Data entries:
········

CSNK1G3, PBLD, PARM1, NBN, TMEM106B, GBP6, PPP2R5D, RPL31, NUP58, TRIM35, HNRNPR, ATG4C, MAP2K7, GAK, SNORD49B, PHLPP1, MEX3C, PTPDC1, LOC100499489, LOC100505666, TMEM62, RANBP2, RSPH3, SH3BGR, BIRC5,
GMDS, JMJD4, THBS3, PARP11, C11orf65, RMC1, FAM227B, BUD31, RAD21-AS1, LYSET, NUDT4, MRPS18A, NT5E, CDC37L1, UBAP1, ARL6IP6, TSPYL4, TMUB1, LOC339807, PHRF1, ZDHHC1, STX17, LANCL1, SUDS3, PXN,
RHOD, GRPEL1, IPO13, RRAGB, CD244, MED14, MRPS35, PCNX1, SLC25A11, MORF4L1, ORC5, ZNF2, TBPL1, POLR3E, WDR12, MIR4738, MIR3928, PPP4R3B, CCDC25, APOBEC3B, RBM26, RAB24, POLA2, WIZ, ADAM10,
PER1, AHDC1, HSPB9, MED31, HOXA1, DAZAP2, PLAAT2, SCAMP3, DLL4, ECPAS, SYNJ1, SNORD24, DOCK8, SOS1, NUBP2, NENF, CD82, METTL8, RRP7A, PLP2, HEG1, SRA1, BCL2L10, UEVLD, SUCLG2,
RPS10, HPS3, BRD1, HP1BP3, SLC1A1, RAD51C, MIRLET7B, ZNF280C, GID4, CAMTA2, ABHD2, INO80C, EML6, BTN3A2, RAB26, KIF3A, ZNF271P, FANCG, NXT2, EXOSC5, TBC1D10A, SORD, STX16, PLEKHF1, THADA,
RPP25L, IER5, LOC100294362, TRNT1, ATPSCKMT, BORCS5, MCM3AP-AS1, EDC4, TM9SF2, ATL1, SPTBN4, CXCR3, SIRPA, SNRNP40, GPR55, IKZF2, NIPSNAP2, NOSIP, NEAT1, DFFB, NDUFAF8, IRF2BP1, SECISBP2L, DCXR, ESS2,
ARMC9, GRPEL2, PRKCH, EXOC3-AS1, TMEM107, ECH1, SYAP1, ACVR2A, PNPLA1, AFF1, EIF4E2, MOCS2, MX2, HMGN3, SNORA14B, LRBA, AGPAT3, STT3B, FABP5P3, MIR3609, NOL8, BAZ1B, CYB561D2, FBXO11, PIMREG,
ASAP1, RUVBL2, TIRAP, ABHD3, HGFAC, KLHDC10, EXOC5, SETX, ELAC2, GSK3B, STRAP, IL12A, SUGP1, MRPL30, RFNG, FBXL13, PRXL2A, LOC100131347, FCF1, JAK3, TSLIG3C, RXYLT1, ZNF107, NAPEPLD, SDR39U1,
TYK2, DBIL5P, CALCOCO2, NAT9, RLIG1, SMG8, LTBP1, RASSF7, NKIRAS2, PTGR3, ARPC1B, CDKAL1, ACBD4, HMGA1, RPL19, GIPR, RPAP2, EIF4EBP1, HBS1L, POGLUT1, LOC100289511, PACS2, HMOX2, SUGT1P3, DDHD1,
SARAF, FUT4, LIG1, GNA12, KDM6A, ENOSF1, ESCO1, VPS4A, NAA35, RPL28, RP9P, POLM, FBXW5, ATP5PO, IRF2BPL, DPH5, TRIM46, LIAS, CCT5, GJD3, PRRT2, COLCA1, CAGE1, TTI2, FECH,
RNASE6, NDUFA1, NDUFAF7, NECTIN2, YIPF4, PRKRA, IP6K1, SMAD3, AGAP3, HSP90B1, HACD4, COX14, RBM26-AS1, OTUD3, SGSH, SLC23A1, FRG1, RNF5P1, LOC100130987, MINDY3, LINC00426, ZNF252P, RBM12, PTPN23, GLB1L3,
CEP68, MEIS2, TMEM245, SMARCA4, KANK2, ZFP37, TXNRD1, SUSD1, DIP2B, DNAJC19, THYN1, HEXD, ABI3, TBC1D19, CD55, GOLGB1, SCP2, MTCH1, RACGAP1, MASTL, CPSF6, PHF5A, ABCA17P, MFSD2A, SUCNR1,
TPI1P2, LACC1, EXOC7, CARS2, AFG1L, ZNF160, CREBL2, NEK10, HDGF, SNORA78, GNG3, SNRPF, FBH1, WNT10A, PCNA-AS1, ANKFY1, PTCD3, WDR89, WDR55, SLAMF8, MKS1, RALA, ZFYVE19, E2F8, ADARB1,
TMBIM1, TP53I13, HEXIM1, DUSP15, MGMT, LINC02913, TEX22, ZKSCAN8, PRPSAP2, FGF18, MOSPD3, MYBBP1A, PLA2G4F, SH3GLB1, MRPL12, RSAD1, PPP1R9B, TEC, PMS1, TMEM231, FGGY, LIMK2, DCAF12, CCDC7, YJU2B,
DCLRE1C, RAB35, NAP1L1, ALAD, MTREX, FAM229B, ATP8B3, ITSN1, ORC4, GRWD1, ERCC3, SP2, MIR130B, INTS15, APOA1, TRIM3, RGS2, PXK, GNL3L, RAE1, NDUFC1, IFT122, ATF1, SURF2, COPS5,
TUT1, PRKAR2A, SEC22A, ANP32B, CA13, PIGK, SET, HCFC2, EMX1, PLEKHA2, ZBTB17, FDXR, PPIL6, KLHL3, MAPKAPK5-AS1, SNORD93, ACTL10, PNPLA8, RBM6, INKA1, SEC24B, CNNM2, ERAP2, ELK4, TIMMDC1,
TOM1, GRK6, AHI1, DDX11, MIR106B, TMEM101, DTD2, UQCRC1, DIS3, ACP5, SMNDC1, TNFRSF10C, TMEM53, ZNF274, GALE, LSR, MAP9, TNFSF14, MIR3158-1, AHSA2P, MRPL11, JAK2, BCAN, MEX3A, SNORD15A,
TBC1D9, DPH3, C1RL, TSFM, POR, ZBTB44, ZFX, ZGRF1, MCM2, MIR4521, SNORD30, PSD4, MOCS3, ZFPM1, SLC25A35, MIR132, TRIM65, RAMP2, VPS37B, SMO, ITPR3, MED16, PIK3R2, ALYREF, AARSD1,
SYT7, FBXL20, RBL2, SNORD25, NUDT5, SLC35E4, RPL36AL, CCR10, CCZ1B, NACA, MAU2, GCHFR, EI24, STRADA, FAHD2A, ZNF322, NUFIP2, POMK, ASAH2B, LRRC42, GZMM, SLC30A1, HDHD2, SNRPG, NEDD8-MDP1,
SNORA50C, KIAA0232, GBA1LP, FBXL8, PRIM2, C12orf42, EIF2B2, UBXN2B, F2R, RPAP3, DENND6A, DPY19L3, CAPZB, SUCLA2, AFG2B, RITA1, ZNF366, ABHD18, LRRC43, CACNB1, GATC, ZAP70, ZNF180, CLOCK, BORCS6,
SSB, ARPC4, MAGT1, DLX2, SLC37A2, LMNTD2, PSMB10, PES1, NECTIN1, TMEM50A, SMS, SLC35B1, RIBC1, RPL10A, SERTAD1, CARMIL3, STEEP1, DLX3, BMAL2, SQOR, MRPL28, ST6GAL1, PAPOLG, NUP133, NRBP2,
RAB8A, SLC25A25, NT5C3A, RPE, KIF5B, RNASEH2B, CMC4, MIR320B1, MAPK1IP1L, RNF38, NUF2, CARF, ALS2, SIL1, NAXD, ELP3, UBE2D2, HSF4, PDZD8, PMF1, MCM3AP, NBEAL2, CAV1, CCDC69, COA8,
SFXN1, EMB, CHURC1-FNTB, PCOTH, SOX12, CSTB, USP12, UNKL, PDCD1, ANKRD52, ATG4D, SLC25A1, RNF187, SNORA16A, BRME1, TTC41P, WDR19, RPL36, ACTA2, SNORD101, TST, TADA1, FANCA, RPL37A, CAND1,
MANBAL, PPP1R12C, THUMPD2, LBR, MOAP1, MAPK3, TWF1, CSNK1G2, PKP4, LOC100289361, PRDM1, BCLAF1, MIR3191, RPS20, POLK, YWHAB, DIPK1A, BCL7C, PHPT1, YLPM1, ZBED3, PUS3, PPP3CA, SETMAR, ACADSB,
PTGIR, TLN2, BMF, ETFDH, TMEM14C, SNHG8, ATAD3B, RRAS, DPYD, UTP4, DYNC1H1, DNAJC11, OPRL1, TLR7, PTPRJ, CPS1, RAB5IF, WIPF2, YBX1, PCDHGA11, METTL14, PCED1A, ZBED8L, GOLGA7, NFATC3,
SLC10A2, RNF4, GRINA, RBIS, SIDT2, OPN3, MNAT1, STRN4, RCBTB1, COX5B, STK4, DRAM2, CD79A, CYB5R2, GUCD1, PARD6A, DENND2B, BAZ2A, HDAC7, NBEAL1, BCCIP, ACLY, RRP36, VPS18, ZBTB2,
UBE2G2, MIR3651, TOGARAM1, CEP55, PXYLP1, TECR, ABHD17A, SESTD1, SARS1, SLIRP, EEIG2, ASIC1, NR1D1, SCLT1, ARL5B, PHKG2, SAA2, KDM6B, MYL12A, DRC8, SLC37A3, INTS7, LOC100507577, PIP4K2C, MDN1,
TMEM8B, PDS5A, MOB3B, STXBP3, ENDOD1, HERC6, TMX4, GCAT, AP3M2, MSL2, MINDY1, GLRX2, TNRC6B, PRSS21, MIR4687, INPP5D, APIP, MXD4, SEPSECS, HTR1A, DBF4B, STK38, SNORA41, DYNLT4, ITPKB,
MAZ, SOCS2, MACC1, MAX, DTX3L, ADIPOR1, CD14, ZNF234, GIMAP1-GIMAP5, RPL37, GGNBP2, TSPYL1, DAPK2, CDCA2, NPC1, SERINC4, GMPPA, MRPL17, RAD52, ADPRM, ANTXR2, AHCYL1, ANGEL2, CD99P1, SP110,
ZNF181, MIR3184, KDM1A, TRMT2B, STIP1, ASF1A, STX8, CEP63, PROB1, SNORD47, EDDM3B, PLGRKT, ZBTB33, TBCCD1, SPIDR, CCDC50, EXOC3L4, TRIP12, SMG9, HSPA13, IRAK1BP1, NEK11, CNOT10, PPP2R3C, MBTD1,
RNU6ATAC, PRMT3, RBM48, LRRC20, FAM199X, LOC100131691, BTBD10, FAF2, FAM43A, BRK1, LDB1, TUBA1A, APOBEC3C, OCIAD2, B4GALT7, PDRG1, CDADC1, C3orf18, MIR27A, PDCL3, ST3GAL6, SNX27, ZFP64, NAT14, C8orf44,
TAF1B, VEGFB, TNIK, EXOSC7, RAB39A, TGFB3, TBCD, NOC3L, IL17A, TICAM2, PPFIBP2, TPK1, NEK2, DAPK3, PRDM4, CZIB, GNRHR2, MTVR2, PAK2, RNPEP, ATP6V0B, MRPS21, KLLN, RPS19, IL6R,
NCSTN, EIF1AD, STARD3NL, NPAS4, RHOF, MIR4471, LIME1, MTAP, SRRM3, FBXO21, SF3A1, EVI2B, OTX1, B4GALT3, GLCE, FLAD1, MAST3, LCTL, DUSP7, YWHAH, APAF1, RBMS3, MIR330, FAM168B, FGF2,
CBX5, LMBRD2, CD81, MIR1227, MIR4265, ELF4, NMRK1, TMEM272, HCN3, MIR1286, KLHL23, TMED3, ACP2, CX3CL1, CORO1B, CACTIN, PRRT3, MRS2, HYPK, EHBP1L1, KBTBD3, DNASE1L2, TBC1D17, RRP1B, DENND5B,
UBR7, TBCA, OSTC, PDIA6, LRRC36, E2F7, RMP64, RGS14, TRIM47, MON1A, CYB5B, CDKN1B, MMAA, HHEX, KIAA0040, ACAA1, SUCLG1, PYGO2, RTF2, PILRA, MIR3661, RETREG3, RTRAF, SLC30A6, PAICS,
ABCD2, NELFCD, YME1L1, SLC25A5-AS1, PCMTD2, SNHG20, ARFGEF2, C4orf46, TMEM38A, ENTPD6, HSPA14, POLR1E, NUP93, ZNF35, BMS1, TIMCC, TMEM221, NPDC1, ACTRT3, CASTOR3P, CDK17, SEM1, STPG2, KHDRBS1, SLC66A1,
CCND1, RUFY1, ZMPSTE24, AGBL3, ATP5MF-PTCD1, HSPA4, RAB21, GK5, PRELID3A, URB1, DHRS7B, VTRNA1-1, SAMD12-AS1, LRCH4, BLOC1S4, UBFD1, HTR5A, RNF115, GLCCI1, ZCCHC8, H4C16, USP51, IFRD2, BIK, MIR3158-2,
DNAJC30, SNORA4, XRCC3, MNT, ACAP2, BPNT2, H3C7, EIF2AK4, VIPR1, XRCC1, OTUD6B, PURB, CCL22, SHF, UNC79, RCC1L, IDE, FICD, SRSF5, CSPP1, RNF138P1, UNC13D, C9orf43, IRAG1-AS1, ZMYM2,
CARD9, IRF3, CXorf58, SP1, SPMIP4, DCUN1D2, SPATC1L, THOC7, NCLN, B3GAT3, TRIB3, ANKRD54, BAP1, SLC35D2, MPHOSPH6, LRRC8A, SNAP47, NSMAF, ACTL6A, FXR2, TMBIM6, ROMO1, GNB2, ANAPC2, EEF1G,
SPATA2, TRIM32, ZBTB45, PAG1, RALGAPB, TATDN2, HS2ST1, PLPP6, RPL41, ME2, AP3B1, CLEC7A, COG1, MAPK6, HLA-DPB2, PLLP, CHMP3, GSDME, NEDD1, OVCA2, DGKG, CKAP5, R3HDM1, LOC643339, ARB2BP,
PHF20, ARID2, CAMK2D, UTP11, ZFP90, LINS1, KIF27, CLCN3, BANF1, SMIM12, PRDX5, ZBED8, KDM7A, PPM1L, ZNF440, RPL22, IVD, PSMC3IP, ZFP36L2, CHTF8, TFDP1, PI4K2A, STKLD1, DUS4L, CFAP70,
PTMS, NEK9, ECI2, OIP5, ZDBF2, IL17C, BRPF3, INAFM1, RAC1, PRPF31, NEMP2, TNFRSF13B, PIGO, ALDH5A1, KRTCAP3, GNAI3, TAF5L, EEIG1, FLJ30679, HDDC2, DPCD, HCFC1R1, GSE1, ZNF326, RAD51B,
APOL6, SMCHD1, VPS35, POLH, WDR4, LDLR, HIRA, MIR548Z, RPL36A, SLC25A44, TTC12, MIR641, MZT2A, MIF4GD, OTULIN, TLR9, LOC153684, GJB2, SIPA1L3, ARCN1, PEBP1, SLC39A11, EIF5, CHTOP, COL6A4P1,
NUDT3, MINDY2, TCTN3, C11ORF48, SLC16A1, MUM1, RGS16, CCAR2, OSM, DHX15, METTL21A, RPL17-C18orf32, PPP6R2, NPM1, ATP11A, KCTD3, CAMK4, CCDC78, PGK1, ACSF3, GOSR2, FDXACB1, ZC3H14, GFI1, ZMYND10,
LRRC61, CCT6A2P, NCOA3, FKBP7, CCDC61, BECN1, CCNL1, GAD1, TIMM21, CDK6, SNORA81, RFESD, WIPI2, MRPL47, ENG, RPRD1B, SURF1, NDUFB2, ELOA, RHEB, SETD4, JSRP1, ANKRD13C-DT, MRPS6, SNX30,
PQBP1, HOXB4, PTCD1, ERGIC3, GPRASP3, MIR1207, KCNC4, STX7, PLEKHG2, MAN1A2, LOC155060, ATP11B, RPL34, PKD2L2, NSMCE3, PPP1R15A, SCRN3, ZNF146, GALR2, TES, GPBP1, LGALS17A, PITRM1, HES1, BATF2,
TXNDC11, USP10, GGA3, NUDT16, PGAM1, RNF40, SPOCD1, PSMD5, SLX4, MIR3667HG, BASP1-AS1, SEMA7A, PARPBP, WDR76, SUV39H1, ADM, BRAF, SNORD37, TOP3B, FNTB, LLGL1, PLEKHG7, MLYCD, KLHL32, AGA,
LOC100507346, RPS14, EDEM3, SYF2, N4BP2L2, RNF121, GIGYF2, RNF208, MACO1, MAN2C1, SF3B3, SERPINE1, EPCIP-AS1, LSM5, ORMDL1, HK3, PTRHD1, TRIM59, PALS2, C16orf95, ACTMAP, RER1, LOC100630918, CLCF1, MGAT2,
CFAP251, EMC4, PTBP1, GIMAP5, NOD1, MIR4795, RRP7BP, PREP, DUSP10, DCTN4, CDC6, SKP2, TEP1, DECR1, SERGEF, PIGG, PLEKHN1, RBAK-RBAKDN, ZNF302, MBD6, ARFIP1, MIF, TCEANC, PGM1, CCNT2,
PDHB, CENPO, IQCK, HNRNPU, IBTK, UBE4B, DAZAP1, TRIM13, ESRP2, FLJ37035, BOD1L1, UBB, SPTSSA, C2CD2, WDR13, SCAND1, SNX6, SLX4IP, YPEL5, LTAP1, DGKH, ISCA1, ASB2, TRIM24, B3GALT4,
IFI35, ALG10, DNAJA1, CABYR, USB1, KCNK7, MANF, COPS8, PLAU, TFF1, PLPP5, GPR108, RPS24, AP1G2, CES2, BCL7B, MUTYH, AP3S2, STX11, MAGOH, PEX16, NIFK, SLC39A14, FKBP5, CLCN7,
STING1, CLHC1, DISC1, POLR3GL, ABHD10, STYXL1, UCKL1, TMEM95, FLJ13224, METRNL, LPAR2, CYP46A1, NCR3LG1, AP1G1, AVPR2, RNF20, FASTK, HPSE2, MIR7-3, ZEB1, IL4I1, BAZ2B, RFXAP, FAH, HNRNPA1P10,
GJA3, LOC100128682, NCAPH2, MSANTD1, MOSPD1, ROCK1, GPR132, NANS, PROSER1, CFAP418, AGPS, TRIM69, CSGALNACT2, KCND2, D2HGDH, FLI1, MRPL27, DNAJC16, SNRPB, TTC33, NADK, FBXO39, TYMSOS, EPB41L2, RBM39,
TPMT, TAS1R3, ZGPAT, FAM133B, BLVRB, PRKCB, SNORD49A, MICU2, AURKB, LOC728743, TM9SF4, REEP4, H2BC9, ADPRH, DEF6, ACOT7, AGO3, SS18L1, GSDMD, SLC2A8, CLCC1, IL27RA, UCP2, MBOAT1, INPP5F,
ARHGAP22, ANKRD13C, LRPAP1, PHF12, DVL2, SCAP, SCAND2P, SYS1-DBNDD2, MINPP1, PRDM15, H3-3A, INSRR, HSPG2, P2RY12, CCNE1, SNHG12, PUS10, EAF1, VCF2, ZNF397, SGO1, NDUFB9, KRTAP5-8, METTL25, SEPTIN9,
SH3GL1, MAVS, LOC100130093, RSBN1L, NHP2, GPR137B, SELENOF, PDK2, LRP6, PRKCD, LOC653486, METTL18, RAB1A, VPS50, MTHFD2L, NSMCE1, TFIP11, OSGEPL1, MIR1204, ETNK1, RAP2B, ELP6, SNORD83A, SLC9A1, UQCC5,
SCFD1, MIR3662, ECHDC1, CDC50A, PTGES3, JMJD8, LOC283194, TXN, CDKL3, TMEM183BP, EMG1, TTLL4, CLTCL1, SF3A2, CGGBP1, DYRK1B, ZBED11, PC, PSME4, C9orf78, ZNF136, TRAFD1, TNFRSF10D, PNPLA7, TRIO,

········

▶ _WHAT YOU WILL DO_: Provide only the count of lines in the data above that include the string "FNTB".

▶ _WRITTEN RESPONSE_: 2